● **Task requirements**: Quote the entries below from the line with "Genes (19): C4A" through the line with "Genes (11): CBS", both ends included, and only those lines.

● **Data supplied**:
****************
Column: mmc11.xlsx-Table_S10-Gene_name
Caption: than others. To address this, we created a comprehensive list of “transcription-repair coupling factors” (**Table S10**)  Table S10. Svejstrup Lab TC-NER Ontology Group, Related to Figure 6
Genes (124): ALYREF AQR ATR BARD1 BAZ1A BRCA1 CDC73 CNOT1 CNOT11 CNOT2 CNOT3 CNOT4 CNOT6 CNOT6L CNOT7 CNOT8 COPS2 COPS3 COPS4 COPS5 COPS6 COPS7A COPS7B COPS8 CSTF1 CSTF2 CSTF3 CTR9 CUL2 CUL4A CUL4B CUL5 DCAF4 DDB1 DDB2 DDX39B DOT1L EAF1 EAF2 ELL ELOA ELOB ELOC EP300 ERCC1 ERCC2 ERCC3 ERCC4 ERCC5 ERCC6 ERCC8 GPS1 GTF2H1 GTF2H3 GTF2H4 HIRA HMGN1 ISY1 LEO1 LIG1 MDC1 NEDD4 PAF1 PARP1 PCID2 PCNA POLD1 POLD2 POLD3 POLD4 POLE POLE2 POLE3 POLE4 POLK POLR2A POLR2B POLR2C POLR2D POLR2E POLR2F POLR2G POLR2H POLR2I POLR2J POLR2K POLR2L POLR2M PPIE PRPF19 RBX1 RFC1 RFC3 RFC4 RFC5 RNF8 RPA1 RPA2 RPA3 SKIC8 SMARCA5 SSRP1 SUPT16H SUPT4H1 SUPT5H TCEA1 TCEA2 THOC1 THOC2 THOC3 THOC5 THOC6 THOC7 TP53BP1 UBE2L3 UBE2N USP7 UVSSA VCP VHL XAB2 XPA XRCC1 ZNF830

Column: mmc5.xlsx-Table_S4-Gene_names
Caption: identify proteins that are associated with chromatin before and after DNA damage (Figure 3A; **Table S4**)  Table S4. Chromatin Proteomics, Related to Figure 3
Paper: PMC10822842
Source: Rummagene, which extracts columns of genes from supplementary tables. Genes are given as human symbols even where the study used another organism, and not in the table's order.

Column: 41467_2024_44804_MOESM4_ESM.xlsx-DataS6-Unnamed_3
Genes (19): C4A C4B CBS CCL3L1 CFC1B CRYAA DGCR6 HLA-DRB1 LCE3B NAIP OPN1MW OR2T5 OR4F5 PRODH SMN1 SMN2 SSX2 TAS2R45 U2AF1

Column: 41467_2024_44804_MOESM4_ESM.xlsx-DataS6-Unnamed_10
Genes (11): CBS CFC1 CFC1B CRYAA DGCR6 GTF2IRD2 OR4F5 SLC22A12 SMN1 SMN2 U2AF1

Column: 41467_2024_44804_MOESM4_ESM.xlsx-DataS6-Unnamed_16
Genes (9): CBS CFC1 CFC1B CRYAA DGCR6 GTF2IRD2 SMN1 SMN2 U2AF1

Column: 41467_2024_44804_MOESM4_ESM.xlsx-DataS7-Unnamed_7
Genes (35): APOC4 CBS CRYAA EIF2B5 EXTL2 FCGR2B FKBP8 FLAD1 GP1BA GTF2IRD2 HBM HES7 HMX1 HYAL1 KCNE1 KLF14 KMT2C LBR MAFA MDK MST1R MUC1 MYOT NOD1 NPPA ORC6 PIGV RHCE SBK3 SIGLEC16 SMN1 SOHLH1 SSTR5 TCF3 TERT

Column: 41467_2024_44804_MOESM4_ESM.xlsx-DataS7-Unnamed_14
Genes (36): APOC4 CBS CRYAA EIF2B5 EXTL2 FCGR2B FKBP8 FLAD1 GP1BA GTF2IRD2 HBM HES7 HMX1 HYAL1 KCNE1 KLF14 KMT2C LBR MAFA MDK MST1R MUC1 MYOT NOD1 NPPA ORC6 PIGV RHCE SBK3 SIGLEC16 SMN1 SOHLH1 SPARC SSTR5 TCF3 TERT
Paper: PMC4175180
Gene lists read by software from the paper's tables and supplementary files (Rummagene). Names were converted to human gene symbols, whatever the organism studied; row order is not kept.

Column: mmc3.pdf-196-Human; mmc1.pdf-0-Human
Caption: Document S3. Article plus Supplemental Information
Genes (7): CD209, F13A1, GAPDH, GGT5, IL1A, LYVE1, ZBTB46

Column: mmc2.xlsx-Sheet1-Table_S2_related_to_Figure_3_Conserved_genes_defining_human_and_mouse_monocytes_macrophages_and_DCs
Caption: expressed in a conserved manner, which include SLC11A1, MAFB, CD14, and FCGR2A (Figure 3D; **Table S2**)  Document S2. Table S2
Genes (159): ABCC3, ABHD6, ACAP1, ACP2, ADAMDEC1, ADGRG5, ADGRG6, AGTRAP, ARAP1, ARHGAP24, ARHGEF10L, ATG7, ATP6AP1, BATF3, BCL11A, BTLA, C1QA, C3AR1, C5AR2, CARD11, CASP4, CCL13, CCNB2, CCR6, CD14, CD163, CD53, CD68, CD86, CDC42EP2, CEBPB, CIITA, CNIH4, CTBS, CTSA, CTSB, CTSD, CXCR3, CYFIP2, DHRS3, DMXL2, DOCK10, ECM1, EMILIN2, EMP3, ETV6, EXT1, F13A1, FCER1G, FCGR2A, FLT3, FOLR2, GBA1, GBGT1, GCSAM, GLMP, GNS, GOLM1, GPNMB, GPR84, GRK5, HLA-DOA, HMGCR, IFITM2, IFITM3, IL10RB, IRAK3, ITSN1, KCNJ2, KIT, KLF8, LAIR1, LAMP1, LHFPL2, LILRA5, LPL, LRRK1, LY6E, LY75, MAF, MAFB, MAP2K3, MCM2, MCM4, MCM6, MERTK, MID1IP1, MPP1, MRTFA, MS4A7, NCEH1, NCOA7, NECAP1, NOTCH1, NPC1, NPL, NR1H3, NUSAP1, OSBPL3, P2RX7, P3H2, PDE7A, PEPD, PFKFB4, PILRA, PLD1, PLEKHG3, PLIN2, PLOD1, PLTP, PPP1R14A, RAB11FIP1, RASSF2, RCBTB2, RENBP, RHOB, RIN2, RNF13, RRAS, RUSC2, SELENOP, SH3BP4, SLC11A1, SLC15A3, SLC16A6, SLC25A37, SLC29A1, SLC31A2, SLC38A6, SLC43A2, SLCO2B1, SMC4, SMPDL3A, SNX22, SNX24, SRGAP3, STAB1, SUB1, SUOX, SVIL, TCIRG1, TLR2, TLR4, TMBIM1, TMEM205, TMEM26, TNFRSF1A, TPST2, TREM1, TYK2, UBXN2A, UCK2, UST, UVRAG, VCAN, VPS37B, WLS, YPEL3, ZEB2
****************
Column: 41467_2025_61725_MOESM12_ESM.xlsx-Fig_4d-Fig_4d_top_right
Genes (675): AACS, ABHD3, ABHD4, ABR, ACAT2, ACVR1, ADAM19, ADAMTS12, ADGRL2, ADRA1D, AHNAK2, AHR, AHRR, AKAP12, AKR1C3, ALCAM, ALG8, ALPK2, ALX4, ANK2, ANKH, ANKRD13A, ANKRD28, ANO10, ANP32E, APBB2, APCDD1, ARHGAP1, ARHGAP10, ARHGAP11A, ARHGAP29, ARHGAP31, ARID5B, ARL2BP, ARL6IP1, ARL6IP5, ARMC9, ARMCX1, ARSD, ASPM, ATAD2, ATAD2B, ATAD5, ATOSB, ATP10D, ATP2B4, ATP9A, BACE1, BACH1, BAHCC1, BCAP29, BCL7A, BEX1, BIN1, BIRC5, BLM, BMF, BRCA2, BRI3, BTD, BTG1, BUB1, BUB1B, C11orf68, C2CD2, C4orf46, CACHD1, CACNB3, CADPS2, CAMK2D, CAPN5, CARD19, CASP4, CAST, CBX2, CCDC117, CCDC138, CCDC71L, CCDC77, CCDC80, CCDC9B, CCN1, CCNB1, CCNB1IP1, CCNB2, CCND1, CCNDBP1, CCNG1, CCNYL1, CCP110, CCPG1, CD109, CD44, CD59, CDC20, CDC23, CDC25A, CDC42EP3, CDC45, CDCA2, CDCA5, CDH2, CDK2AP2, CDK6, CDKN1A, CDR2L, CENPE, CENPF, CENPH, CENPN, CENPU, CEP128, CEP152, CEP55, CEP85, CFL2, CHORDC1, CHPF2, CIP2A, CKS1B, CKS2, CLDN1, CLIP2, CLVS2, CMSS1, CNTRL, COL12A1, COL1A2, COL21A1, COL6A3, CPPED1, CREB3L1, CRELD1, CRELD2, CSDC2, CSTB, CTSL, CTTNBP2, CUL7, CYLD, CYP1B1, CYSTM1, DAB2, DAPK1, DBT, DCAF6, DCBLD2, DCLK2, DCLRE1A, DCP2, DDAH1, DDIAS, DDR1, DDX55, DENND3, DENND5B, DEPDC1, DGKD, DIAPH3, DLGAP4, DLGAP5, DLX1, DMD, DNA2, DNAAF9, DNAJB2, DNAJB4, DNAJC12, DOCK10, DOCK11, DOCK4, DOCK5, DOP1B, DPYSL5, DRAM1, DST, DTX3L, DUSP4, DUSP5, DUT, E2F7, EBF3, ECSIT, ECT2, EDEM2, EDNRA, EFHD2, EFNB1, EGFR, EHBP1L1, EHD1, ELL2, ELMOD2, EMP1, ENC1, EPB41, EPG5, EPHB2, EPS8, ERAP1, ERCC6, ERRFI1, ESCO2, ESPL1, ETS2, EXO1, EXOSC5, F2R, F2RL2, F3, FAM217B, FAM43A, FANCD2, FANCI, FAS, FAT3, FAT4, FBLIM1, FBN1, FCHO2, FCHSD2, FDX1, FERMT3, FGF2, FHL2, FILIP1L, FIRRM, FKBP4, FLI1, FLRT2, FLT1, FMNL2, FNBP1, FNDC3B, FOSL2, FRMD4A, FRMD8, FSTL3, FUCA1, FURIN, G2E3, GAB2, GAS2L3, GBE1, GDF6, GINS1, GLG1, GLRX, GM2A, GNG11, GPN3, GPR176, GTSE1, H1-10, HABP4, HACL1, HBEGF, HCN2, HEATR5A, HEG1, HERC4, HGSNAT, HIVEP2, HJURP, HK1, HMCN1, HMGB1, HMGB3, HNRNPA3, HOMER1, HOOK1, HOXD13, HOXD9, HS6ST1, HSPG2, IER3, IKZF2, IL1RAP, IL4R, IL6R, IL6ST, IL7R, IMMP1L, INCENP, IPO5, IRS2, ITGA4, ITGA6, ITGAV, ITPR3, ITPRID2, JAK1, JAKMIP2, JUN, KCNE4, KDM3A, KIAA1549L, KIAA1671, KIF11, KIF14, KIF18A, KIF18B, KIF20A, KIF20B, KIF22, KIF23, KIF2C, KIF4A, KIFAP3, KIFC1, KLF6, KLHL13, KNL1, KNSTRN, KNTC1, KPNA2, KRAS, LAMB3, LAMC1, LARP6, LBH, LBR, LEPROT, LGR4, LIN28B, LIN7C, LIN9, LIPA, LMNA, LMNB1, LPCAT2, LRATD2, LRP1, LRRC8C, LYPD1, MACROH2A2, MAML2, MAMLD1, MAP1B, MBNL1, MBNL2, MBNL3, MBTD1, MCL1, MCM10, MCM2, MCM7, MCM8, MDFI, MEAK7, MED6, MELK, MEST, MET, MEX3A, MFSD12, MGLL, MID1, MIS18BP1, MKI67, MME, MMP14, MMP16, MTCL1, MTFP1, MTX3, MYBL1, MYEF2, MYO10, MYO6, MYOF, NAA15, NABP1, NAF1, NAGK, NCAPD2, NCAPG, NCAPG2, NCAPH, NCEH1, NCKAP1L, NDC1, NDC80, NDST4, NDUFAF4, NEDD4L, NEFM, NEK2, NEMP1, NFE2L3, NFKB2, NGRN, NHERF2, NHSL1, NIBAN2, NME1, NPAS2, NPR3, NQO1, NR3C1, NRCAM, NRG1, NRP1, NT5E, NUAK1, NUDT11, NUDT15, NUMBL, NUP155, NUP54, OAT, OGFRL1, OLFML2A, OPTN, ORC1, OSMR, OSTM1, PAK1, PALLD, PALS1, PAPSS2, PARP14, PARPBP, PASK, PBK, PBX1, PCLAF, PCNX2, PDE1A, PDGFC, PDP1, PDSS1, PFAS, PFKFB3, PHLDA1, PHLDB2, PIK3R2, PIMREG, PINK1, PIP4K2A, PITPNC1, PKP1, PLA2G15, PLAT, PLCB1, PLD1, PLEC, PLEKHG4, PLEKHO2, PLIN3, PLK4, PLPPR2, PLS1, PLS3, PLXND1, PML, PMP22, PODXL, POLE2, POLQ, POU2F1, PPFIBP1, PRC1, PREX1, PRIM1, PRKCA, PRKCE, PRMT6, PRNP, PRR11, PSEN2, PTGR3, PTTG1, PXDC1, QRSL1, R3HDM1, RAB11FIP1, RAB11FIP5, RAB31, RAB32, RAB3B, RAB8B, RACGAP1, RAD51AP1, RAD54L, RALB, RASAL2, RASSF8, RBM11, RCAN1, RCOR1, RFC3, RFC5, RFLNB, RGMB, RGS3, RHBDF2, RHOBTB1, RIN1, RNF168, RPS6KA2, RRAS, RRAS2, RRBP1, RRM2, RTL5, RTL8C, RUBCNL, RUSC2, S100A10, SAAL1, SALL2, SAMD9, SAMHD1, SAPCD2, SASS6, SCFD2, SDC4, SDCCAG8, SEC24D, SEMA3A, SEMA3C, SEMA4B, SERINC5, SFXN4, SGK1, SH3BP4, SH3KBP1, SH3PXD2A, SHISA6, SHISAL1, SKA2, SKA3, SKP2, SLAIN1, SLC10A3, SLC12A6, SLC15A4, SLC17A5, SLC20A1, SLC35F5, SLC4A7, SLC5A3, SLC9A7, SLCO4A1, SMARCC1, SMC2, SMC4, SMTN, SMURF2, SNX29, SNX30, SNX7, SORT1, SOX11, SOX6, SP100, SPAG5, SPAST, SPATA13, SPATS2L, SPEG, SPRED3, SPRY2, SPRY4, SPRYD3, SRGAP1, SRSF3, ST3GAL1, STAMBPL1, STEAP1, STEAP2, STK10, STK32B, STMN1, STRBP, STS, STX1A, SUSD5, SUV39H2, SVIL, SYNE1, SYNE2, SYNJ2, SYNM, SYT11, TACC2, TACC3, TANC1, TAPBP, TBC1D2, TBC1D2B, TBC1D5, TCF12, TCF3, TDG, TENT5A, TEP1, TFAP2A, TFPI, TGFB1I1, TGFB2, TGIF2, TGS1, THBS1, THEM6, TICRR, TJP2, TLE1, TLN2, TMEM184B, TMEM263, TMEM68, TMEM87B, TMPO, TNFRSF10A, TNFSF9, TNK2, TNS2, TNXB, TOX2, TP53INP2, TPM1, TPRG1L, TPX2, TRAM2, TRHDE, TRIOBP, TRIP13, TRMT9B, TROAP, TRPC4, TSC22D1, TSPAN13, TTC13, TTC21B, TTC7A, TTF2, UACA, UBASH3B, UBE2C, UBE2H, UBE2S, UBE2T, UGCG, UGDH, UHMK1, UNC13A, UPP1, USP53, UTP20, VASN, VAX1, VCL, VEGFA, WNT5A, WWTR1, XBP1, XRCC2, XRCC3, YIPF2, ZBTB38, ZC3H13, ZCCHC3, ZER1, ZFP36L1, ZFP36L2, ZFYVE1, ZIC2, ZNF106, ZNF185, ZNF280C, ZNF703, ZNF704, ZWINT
****************
● **Final answer**:
Genes (19): C4A C4B CBS CCL3L1 CFC1B CRYAA DGCR6 HLA-DRB1 LCE3B NAIP OPN1MW OR2T5 OR4F5 PRODH SMN1 SMN2 SSX2 TAS2R45 U2AF1

Column: 41467_2024_44804_MOESM4_ESM.xlsx-DataS6-Unnamed_10
Genes (11): CBS CFC1 CFC1B CRYAA DGCR6 GTF2IRD2 OR4F5 SLC22A12 SMN1 SMN2 U2AF1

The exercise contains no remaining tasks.